It’s never been easy to warm to golfers, an overpaid, self-obsessed bunch who rarely fail to ask for more. And it’s even harder to warm to American golfers, who have now insisted on picking up half a million or so for playing for their country in the Ryder Cup. Nice, eh? And this weekend’s Ryder Cup, at the savagely hard Bethpage Black course on Long Island, could, in Donald Trump’s hyped-up MAGA-land, go over the top as it did in Brookline in 1999. On that occasion beered-up US fans (and players) behaved outrageously, swarming over greens, heckling Europe’s players and generally being obnoxious. Well, with a bit of luck this year will be very fruity, too.

There’s nothing in sport quite like a Ryder Cup: it’s a team event for individuals. It’s match play, not interminable stroke play. Golf, like tennis, darts, snooker and athletics, is a solipsistic endeavour. One man, or woman, in it only for themselves. So the individual misses out on the ultimate reward of a team sport: the joy of celebrating with teammates. Sure, at a major you get to hug your caddy (shortly before banking your cheque), but it’s not the same, is it? At the Ryder Cup your fate lies in the hands of others. That’s very different, and why so many golfers say winning the Ryder Cup is better than winning a major.

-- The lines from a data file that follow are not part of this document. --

Plant polysaccharide degradation in Rhizobium leguminosarum bv phaseoli CCGM1
Subsystem of AGORA2 Rhizobium leguminosarum bv phaseoli CCGM1, a genome-scale metabolic model of Rhizobium leguminosarum bv phaseoli CCGM1, version 2.01. It holds 5 reactions and 6 genes.

1. arabinotriose arabinosidase, periplasmatic (ARABASE3epp)
   Arabinotriose + 2 Water => 3 L-arabinose  (periplasm)

2. a-galactosidase (stachyose) (STYSGH), EC 3.2.1.22
   Water + Stachyose <=> D-Galactose + Raffinose  (cytosol)
   Genes: RLPCCGM1_RS24135 or RLPCCGM1_RS24160

3. Raffinose galactohydrolase (RAFGH), EC 3.2.1.22
   Water + Raffinose => D-Galactose + Sucrose  (cytosol)
   Genes: RLPCCGM1_RS24160 or RLPCCGM1_RS24135

4. raffinose hydrolyzing enzyme (RAFH), EC 3.2.1.26
   Water + Raffinose => D-Fructose + Melibiose  (cytosol)
   Genes: RLPCCGM1_RS05900 or RLPCCGM1_RS31450 or RLPCCGM1_RS29745 or RLPCCGM1_RS28855

5. a-galactosidase (melibiose) (GALS3), EC 3.2.1.22
   Water + Melibiose => D-Galactose + D-glucose  (cytosol)
   Genes: RLPCCGM1_RS24135 or RLPCCGM1_RS24160

Genes: RLPCCGM1_RS24135, RLPCCGM1_RS24160, RLPCCGM1_RS05900, RLPCCGM1_RS31450, RLPCCGM1_RS29745, RLPCCGM1_RS28855
Rubisco shunt

Organism: Oryza nivara
Source: OnivaraCyc enzyme list, placed on PMN pathways by enzyme name (computationally predicted pathway/genome database)

Reaction steps:
1. β-D-fructofuranose 6-phosphate + D-glyceraldehyde 3-phosphate <=> D-erythrose 4-phosphate + D-xylulose 5-phosphate (EC 2.2.1.1; 2TRANSKETO-RXN)
   enzyme: transketolase, encoded by ONIVA06G02590, ONIVA04G03940
2. β-D-fructofuranose 6-phosphate + D-erythrose 4-phosphate <=> D-sedoheptulose 7-phosphate + D-glyceraldehyde 3-phosphate (EC 2.2.1.2; TRANSALDOL-RXN)
   enzyme: transaldolase, encoded by ONIVA01G48540, ONIVA08G03160
3. D-sedoheptulose 7-phosphate + D-glyceraldehyde 3-phosphate <=> D-ribose 5-phosphate + D-xylulose 5-phosphate (EC 2.2.1.1; 1TRANSKETO-RXN)
   enzyme: transketolase, encoded by ONIVA06G02590, ONIVA04G03940
4. D-ribose 5-phosphate <=> D-ribulose 5-phosphate (EC 5.3.1.6; RIB5PISOM-RXN)
   enzyme: ribose-5-phosphate isomerase, encoded by ONIVA10G12750, ONIVA01G21210, ONIVA04G05350, ONIVA07G03640
5. D-xylulose 5-phosphate <=> D-ribulose 5-phosphate (EC 5.1.3.1; RIBULP3EPIM-RXN)
   enzyme: ribulose-phosphate 3-epimerase, encoded by ONIVA09G16750, ONIVA03G04970
   follows step 3
6. D-ribulose 5-phosphate + ATP => H+ + D-ribulose-1,5-bisphosphate + ADP (EC 2.7.1.19; PHOSPHORIBULOKINASE-RXN)
   enzyme: phosphoribulokinase, encoded by ONIVA04G22830, ONIVA02G31710
   follows step 4
7. D-ribulose-1,5-bisphosphate + CO2 + H2O => 2 3-phospho-D-glycerate + 2 H+ (EC 4.1.1.39; RIBULOSE-BISPHOSPHATE-CARBOXYLASE-RXN)
   enzyme: ribulose bisphosphate carboxylase, encoded by ONIVA12G07910, ONIVA12G09180, ONIVA12G09190, ONIVA01G06810
8. 3-phospho-D-glycerate <=> 2-phospho-D-glycerate (EC 5.4.2.12; 3PGAREARR-RXN)
   enzyme: 2,3-bisphosphoglycerate-independent phosphoglycerate mutase, encoded by ONIVA02G25640, ONIVA01G24140, ONIVA03G17070, ONIVA01G40120, ONIVA02G36930
9. 2-phospho-D-glycerate <=> phosphoenolpyruvate + H2O (EC 4.2.1.11; 2PGADEHYDRAT-RXN)
   enzyme: enolase, encoded by ONIVA06G02820, ONIVA09G07340, ONIVA03G23970, ONIVA03G12950, ONIVA03G11180
   follows step 7
10. H+ + phosphoenolpyruvate + ADP => pyruvate + ATP (EC 2.7.1.40; PEPDEPHOS-RXN)
   enzyme: pyruvate kinase, encoded by ONIVA01G28600, ONIVA12G02420, ONIVA04G28190, ONIVA11G06750, ONIVA11G03510, ONIVA10G21770, ONIVA03G30310, ONIVA01G13540, ONIVA03G16750, ONIVA07G03910
   follows step 7

Genes (36): ONIVA06G02590, ONIVA04G03940, ONIVA01G48540, ONIVA08G03160, ONIVA10G12750, ONIVA01G21210, ONIVA04G05350, ONIVA07G03640, ONIVA09G16750, ONIVA03G04970, ONIVA04G22830, ONIVA02G31710, ONIVA12G07910, ONIVA12G09180, ONIVA12G09190, ONIVA01G06810, ONIVA02G25640, ONIVA01G24140, ONIVA03G17070, ONIVA01G40120, ONIVA02G36930, ONIVA06G02820, ONIVA09G07340, ONIVA03G23970, ONIVA03G12950, ONIVA03G11180, ONIVA01G28600, ONIVA12G02420, ONIVA04G28190, ONIVA11G06750, ONIVA11G03510, ONIVA10G21770, ONIVA03G30310, ONIVA01G13540, ONIVA03G16750, ONIVA07G03910

Identifier: PWY-5723
Pathway class: Generation of Precursor Metabolites and Energy
Linked pathways: pyruvate -> pyruvate decarboxylation to acetyl CoA
Evidence in the reference record: computational

Summary (from the reference record of this pathway):
Oil is a major carbon reserve in most plant seeds. Conversion of carbohydrates to oil is generally achieved by glycolysis I (from glucose 6-phosphate) and glycolysis IV (plant cytosol). Pyruvate, the end product of glycolysis, is further decarboxylated to acetyl-CoA, the precursor for fatty acid and oil biosynthesis. However, in the process, one-third of carbon is lost as CO2. An elegant experiment recently reported by Schwender et. al.[PMID 15592419], illustrated the existence of a Rubisco shunt. Comparing to glycolysis, the Rubisco shunt results in an increase of carbon conversion efficiency, yielding 20% more acetyl-CoA with 40% less carbon loss. They further showed that in oilseed rape, the Rubisco shunt is responsible for the production of 37% -75% of phosphoglycerate in the developing embryo. There are three stages in the Rubisco shunt. Stage I is composed of the non-oxidative pentose phosphate pathway (in reverse direction of what is shown in pentose phosphate pathway (non-oxidative branch)), where a series re-arrangement of carbon skeleton converts the six-carbon sugar fructose-6-phosphate to the five-carbon sugar ribulose-5-phosphate. Ribulose-5-phosphate is further converted to ribulose-1,5-bisphosphate. The net change is: 5 fructose-6-phosphate = 6 ribulose-1,5-bisphosphate Stage II is catalyzed by the carboxylase activity of Rubisco, which fixes one molecule CO2 with one molecule ribulose-1,5-bisphosphate yielding two molecules three-carbon phosphoglycerate. The net change is: 6 ribulose-1,5-bisphosphate + 6 CO2 = 12 phosphoglycerate In stage III, phosphoglycerate is converted to pyruvate via the later steps of glycolysis. Pyruvate is further metabolized to acetyl-CoA which fuels fatty acid biosynthesis (fatty acid biosynthesis initiation I and seed oil (diacylglycerol and triacylglycerol biosynthesis) accumulation. The net change is: 12 phosphoglycerate = 12 acetyl-CoA + 12 CO2 Overall, the net carbon stoichiometry via Rubisco shunt is: 5 fructose-6-phosphate = 12 acetyl-CoA + 6 CO2 Comparing to glycolysis: 5 fructose-6-phosphate = 10 acetyl-CoA + 10 CO2 Thus Rubisco shunt allows the conversion of carbohydrate into 20% more acetyl-CoA than glycolysis, and has 40% less carbon loss as CO2. Note that there is no active Calvin-Benson-Bassham cycle following the Rubisco step in developing seeds. This allows the continuation of Rubisco shunt to stage III. The whole pathway is located in the plastid.
Organism: Sphingomonas taxi. Proteins placed by automatic annotation (unreviewed entries).

Sub-pathway: 5-aminolevulinate from glycine
Step 1 of 1: 5-aminolevulinate synthase (EC 2.3.1.37). Genes: MC45_12820 (A0A097EKX9)
  succinyl-CoA + glycine + H(+) = 5-aminolevulinate + CO2 + CoA [RHEA:12921]

Sub-pathway: coproporphyrinogen-III from 5-aminolevulinate
Step 1 of 4: porphobilinogen synthase (EC 4.2.1.24). Genes: MC45_02355 (A0A097ECZ1)
  2 5-aminolevulinate = porphobilinogen + 2 H2O + H(+) [RHEA:24064]
Step 2 of 4: hydroxymethylbilane synthase (EC 2.5.1.61). Genes: hemC (MC45_14110, A0A097EIC8)
  4 porphobilinogen + H2O = hydroxymethylbilane + 4 NH4(+) [RHEA:13185]
Step 4 of 4: uroporphyrinogen decarboxylase (EC 4.1.1.37). Genes: hemE (MC45_14550, A0A097EIK9)
  uroporphyrinogen III + 4 H(+) = coproporphyrinogen III + 4 CO2 [RHEA:19865]

Sub-pathway: protoporphyrin-IX from protoporphyrinogen-IX
Step 1 of 1. Genes: MC45_14555 (A0A097EII7)
  protoporphyrinogen IX + 3 A = protoporphyrin IX + 3 AH2 [RHEA:62000]

Pathway: protoporphyrin-IX biosynthesis (porphyrin-containing compound metabolism) in Sphingomonas taxi.
Organism: Arthrobacter bussei. Proteins placed by automatic annotation (unreviewed entries).

Sub-pathway: 5-aminolevulinate from L-glutamyl-tRNA(Glu)
Step 1 of 2: glutamyl-tRNA reductase (EC 1.2.1.70). Genes: hemA (FNH21_02435, A0A7X1NMR8)
  (S)-4-amino-5-oxopentanoate + tRNA(Glu) + NADP(+) = L-glutamyl-tRNA(Glu) + NADPH + H(+) [RHEA:12344]
Step 2 of 2: glutamate-1-semialdehyde 2,1-aminomutase (EC 5.4.3.8). Genes: hemL (FNH21_02395, A0A7X1TMI7)
  (S)-4-amino-5-oxopentanoate = 5-aminolevulinate [RHEA:14265]

Sub-pathway: coproporphyrinogen-III from 5-aminolevulinate
Step 1 of 4: porphobilinogen synthase (EC 4.2.1.24). Genes: hemB (FNH21_02400, A0A7X1TMI1)
  2 5-aminolevulinate = porphobilinogen + 2 H2O + H(+) [RHEA:24064]
Step 3 of 4: uroporphyrinogen-III synthase (EC 4.2.1.75). Genes: FNH21_02405 (A0A7X1TMG0)
  hydroxymethylbilane = uroporphyrinogen III + H2O [RHEA:18965]
Step 4 of 4: uroporphyrinogen decarboxylase (EC 4.1.1.37). Genes: hemE (FNH21_02430, A0A7X1NMN7)
  uroporphyrinogen III + 4 H(+) = coproporphyrinogen III + 4 CO2 [RHEA:19865]

Pathway: protoporphyrin-IX biosynthesis (porphyrin-containing compound metabolism) in Arthrobacter bussei.
Organism: Bdellovibrio bacteriovorus HD100. Proteins placed by automatic annotation (unreviewed entries).

Sub-pathway: coproporphyrinogen-III from 5-aminolevulinate
Step 1 of 4: porphobilinogen synthase (EC 4.2.1.24). Genes: hemB (Bd3444, Q6MHU2)
  2 5-aminolevulinate = porphobilinogen + 2 H2O + H(+) [RHEA:24064]
Step 2 of 4: hydroxymethylbilane synthase (EC 2.5.1.61). Genes: hemC (Bd3447, Q6MHU0)
  4 porphobilinogen + H2O = hydroxymethylbilane + 4 NH4(+) [RHEA:13185]

Sub-pathway: protoporphyrinogen-IX from coproporphyrinogen-III (AdoMet route)
Step 1 of 1: coproporphyrinogen dehydrogenase (EC 1.3.98.3). Genes: hemN (Bd3454, Q6MHT5)
  coproporphyrinogen III + 2 S-adenosyl-L-methionine = protoporphyrinogen IX + 2 5'-deoxyadenosine + 2 L-methionine + 2 CO2 [RHEA:15425]

Not placed at a step:
Other members. Genes: hemE (Bd3452, Q6MHT6)

Pathway: protoporphyrin-IX biosynthesis (porphyrin-containing compound metabolism) in Bdellovibrio bacteriovorus HD100.
Protoporphyrin-IX biosynthesis in Spongiivirga citrea

Class: Porphyrin-containing compound metabolism. Proteins placed by automatic annotation (unreviewed entries).

Sub-pathway: 5-aminolevulinate from L-glutamyl-tRNA(Glu)
Step 1 of 2: glutamyl-tRNA reductase (EC 1.2.1.70). Genes: hemA (GWK10_17860, A0A6M0CMB2)
  (S)-4-amino-5-oxopentanoate + tRNA(Glu) + NADP(+) = L-glutamyl-tRNA(Glu) + NADPH + H(+) [RHEA:12344]
Step 2 of 2: glutamate-1-semialdehyde 2,1-aminomutase (EC 5.4.3.8). Genes: hemL (GWK10_15985, A0A6M0CS40)
  (S)-4-amino-5-oxopentanoate = 5-aminolevulinate [RHEA:14265]

Sub-pathway: coproporphyrinogen-III from 5-aminolevulinate
Step 1 of 4: porphobilinogen synthase (EC 4.2.1.24). Genes: hemB (GWK10_17820, A0A6M0CMB4)
  2 5-aminolevulinate = porphobilinogen + 2 H2O + H(+) [RHEA:24064]
Step 4 of 4: uroporphyrinogen decarboxylase (EC 4.1.1.37). Genes: hemE (GWK10_17845, A0A6M0CQ88)
  uroporphyrinogen III + 4 H(+) = coproporphyrinogen III + 4 CO2 [RHEA:19865]

Sub-pathway: protoporphyrinogen-IX from coproporphyrinogen-III (AdoMet route)
Step 1 of 1: coproporphyrinogen dehydrogenase (EC 1.3.98.3). Genes: hemN (GWK10_11100, A0A6M0CVF9)
  coproporphyrinogen III + 2 S-adenosyl-L-methionine = protoporphyrinogen IX + 2 5'-deoxyadenosine + 2 L-methionine + 2 CO2 [RHEA:15425]

Sub-pathway: protoporphyrin-IX from protoporphyrinogen-IX
Step 1 of 1. Genes: GWK10_17580 (A0A6M0CZ29)
  protoporphyrinogen IX + 3 A = protoporphyrin IX + 3 AH2 [RHEA:62000]
Organism: Maribacter aquivivus. Proteins placed by automatic annotation (unreviewed entries).

Sub-pathway: 5-aminolevulinate from L-glutamyl-tRNA(Glu)
Step 1 of 2: glutamyl-tRNA reductase (EC 1.2.1.70). Genes: hemA (SAMN04488007_0938, A0A1M6KWE0)
  (S)-4-amino-5-oxopentanoate + tRNA(Glu) + NADP(+) = L-glutamyl-tRNA(Glu) + NADPH + H(+) [RHEA:12344]
Step 2 of 2: glutamate-1-semialdehyde 2,1-aminomutase (EC 5.4.3.8). Genes: hemL (SAMN04488007_0023, A0A1M6IIC6)
  (S)-4-amino-5-oxopentanoate = 5-aminolevulinate [RHEA:14265]

Sub-pathway: coproporphyrinogen-III from 5-aminolevulinate
Step 1 of 4: porphobilinogen synthase (EC 4.2.1.24). Genes: SAMN04488007_0927 (A0A1M6KVH8)
  2 5-aminolevulinate = porphobilinogen + 2 H2O + H(+) [RHEA:24064]
Step 4 of 4: uroporphyrinogen decarboxylase (EC 4.1.1.37). Genes: hemE (SAMN04488007_0935, A0A1M6KWB0)
  uroporphyrinogen III + 4 H(+) = coproporphyrinogen III + 4 CO2 [RHEA:19865]

Sub-pathway: protoporphyrinogen-IX from coproporphyrinogen-III (AdoMet route)
Step 1 of 1: coproporphyrinogen dehydrogenase (EC 1.3.98.3). Genes: SAMN04488007_2868 (A0A1M6RWE7)
  coproporphyrinogen III + 2 S-adenosyl-L-methionine = protoporphyrinogen IX + 2 5'-deoxyadenosine + 2 L-methionine + 2 CO2 [RHEA:15425]

Sub-pathway: protoporphyrin-IX from protoporphyrinogen-IX
Step 1 of 1. Genes: SAMN04488007_0949 (A0A1M6KXH1)
  protoporphyrinogen IX + 3 A = protoporphyrin IX + 3 AH2 [RHEA:62000]

Pathway: protoporphyrin-IX biosynthesis (porphyrin-containing compound metabolism) in Maribacter aquivivus.
Protoporphyrin-IX biosynthesis in Clostridium combesii

Class: Porphyrin-containing compound metabolism. Proteins placed by automatic annotation (unreviewed entries).

Sub-pathway: coproporphyrinogen-III from 5-aminolevulinate
Step 1 of 4: porphobilinogen synthase (EC 4.2.1.24). Genes: CS538_01945 (A0A2G7HLX0)
  2 5-aminolevulinate = porphobilinogen + 2 H2O + H(+) [RHEA:24064]
Organism: Leptospira fletcheri. Proteins placed by automatic annotation (unreviewed entries).

Sub-pathway: 5-aminolevulinate from L-glutamyl-tRNA(Glu)
Step 2 of 2: glutamate-1-semialdehyde 2,1-aminomutase (EC 5.4.3.8). Genes: hemL (EHO60_12265, A0A4R9GAM7)
  (S)-4-amino-5-oxopentanoate = 5-aminolevulinate [RHEA:14265]

Sub-pathway: coproporphyrinogen-III from 5-aminolevulinate
Step 1 of 4: porphobilinogen synthase (EC 4.2.1.24). Genes: hemB (EHO60_12270, A0A4R9GCS2)
  2 5-aminolevulinate = porphobilinogen + 2 H2O + H(+) [RHEA:24064]

Sub-pathway: protoporphyrinogen-IX from coproporphyrinogen-III (AdoMet route)
Step 1 of 1: coproporphyrinogen dehydrogenase (EC 1.3.98.3). Genes: hemN (EHO60_12245, A0A4R9GAY5)
  coproporphyrinogen III + 2 S-adenosyl-L-methionine = protoporphyrinogen IX + 2 5'-deoxyadenosine + 2 L-methionine + 2 CO2 [RHEA:15425]

Pathway: protoporphyrin-IX biosynthesis (porphyrin-containing compound metabolism) in Leptospira fletcheri.
Organism: Rhodococcus wratislaviensis. Proteins placed by automatic annotation (unreviewed entries).

Sub-pathway: 5-aminolevulinate from L-glutamyl-tRNA(Glu)
Step 1 of 2: glutamyl-tRNA reductase (EC 1.2.1.70). Genes: hemA (Rhow_007453, A0A402CI92)
  (S)-4-amino-5-oxopentanoate + tRNA(Glu) + NADP(+) = L-glutamyl-tRNA(Glu) + NADPH + H(+) [RHEA:12344]
Step 2 of 2: glutamate-1-semialdehyde 2,1-aminomutase (EC 5.4.3.8). Genes: hemL (Rhow_007438, A0A402CIB2)
  (S)-4-amino-5-oxopentanoate = 5-aminolevulinate [RHEA:14265]

Sub-pathway: coproporphyrinogen-III from 5-aminolevulinate
Step 1 of 4: porphobilinogen synthase (EC 4.2.1.24). Genes: Rhow_007450 (A0A402CI79)
  2 5-aminolevulinate = porphobilinogen + 2 H2O + H(+) [RHEA:24064]
Step 4 of 4: uroporphyrinogen decarboxylase (EC 4.1.1.37). Genes: hemE (Rhow_004430, A0A402CBB7)
  uroporphyrinogen III + 4 H(+) = coproporphyrinogen III + 4 CO2 [RHEA:19865]

Pathway: protoporphyrin-IX biosynthesis (porphyrin-containing compound metabolism) in Rhodococcus wratislaviensis.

With its length and punishing rough, Bethpage Black is said to be one of the most difficult courses in the world. Par will win a lot of holes which means there will be lots of misses and mistakes to be ridiculed loudly by American fans. The tournament needs an away-win for the sake of the competition, but there could be an overreaction by US fans if Europe turn up the heat. American fans might be loud, but they can lack a bit of wit. Endless chants of ‘USA, USA’ can get pretty tiresome.

With the exception of Collin Morikawa, I don’t think any of the US team could be described as likeable. As individuals, the Americans may be slightly ahead of Europe, but the European players are hitting form. And they talk to each other. Tommy Fleetwood has just broken his USA duck winning the Tour Championship. Jon Rahm is playing very well, and Matt Fitzpatrick too. His parents, though, won’t be coming: last time they were watching their son battling with an American player when they heard a US fan offer the friendly greeting ‘Slit his throat’.

There’s nothing in sport quite like a Ryder Cup: it’s a team event for individuals

It was Hal Sutton who told European players to stop whingeing about Brookline, and compared them to a ‘bad marriage partner’. Well, he should know. Sutton was an oil-rich Texan playboy who accumulated so many wives he was known as ‘Halimony’, though probably not to his face. He captained the US team at Oakland Hills in Detroit in 2004, and presided over the biggest thrashing of the US in the history of the Ryder Cup. One of his captaincy masterstrokes was to pair Tiger Woods and Phil Mickelson together in the opening foursomes and four-balls. They might have been the best players in the world, but they couldn’t stand each other and duly lost all their matches. Europe, led by Bernhard Langer, won by 18½ to 9½. Don’t you just love the Ryder Cup?

There’s not much fun in getting old, though you do sometimes meet someone who can light up your life. One such was the great broadcaster and journalist John Stapleton, who has sadly left us. He was kind, generous, wise, funny and a joy to be with. I met him with my good friend Simon Kelner: they were both huge fans of Manchester City and occasionally let me tag along. John died at the weekend, too soon; but at least he didn’t see his beloved City park the bus and play 5-5-0 against a sprightly Arsenal. Still, John would probably have said, ‘a tidy away point’.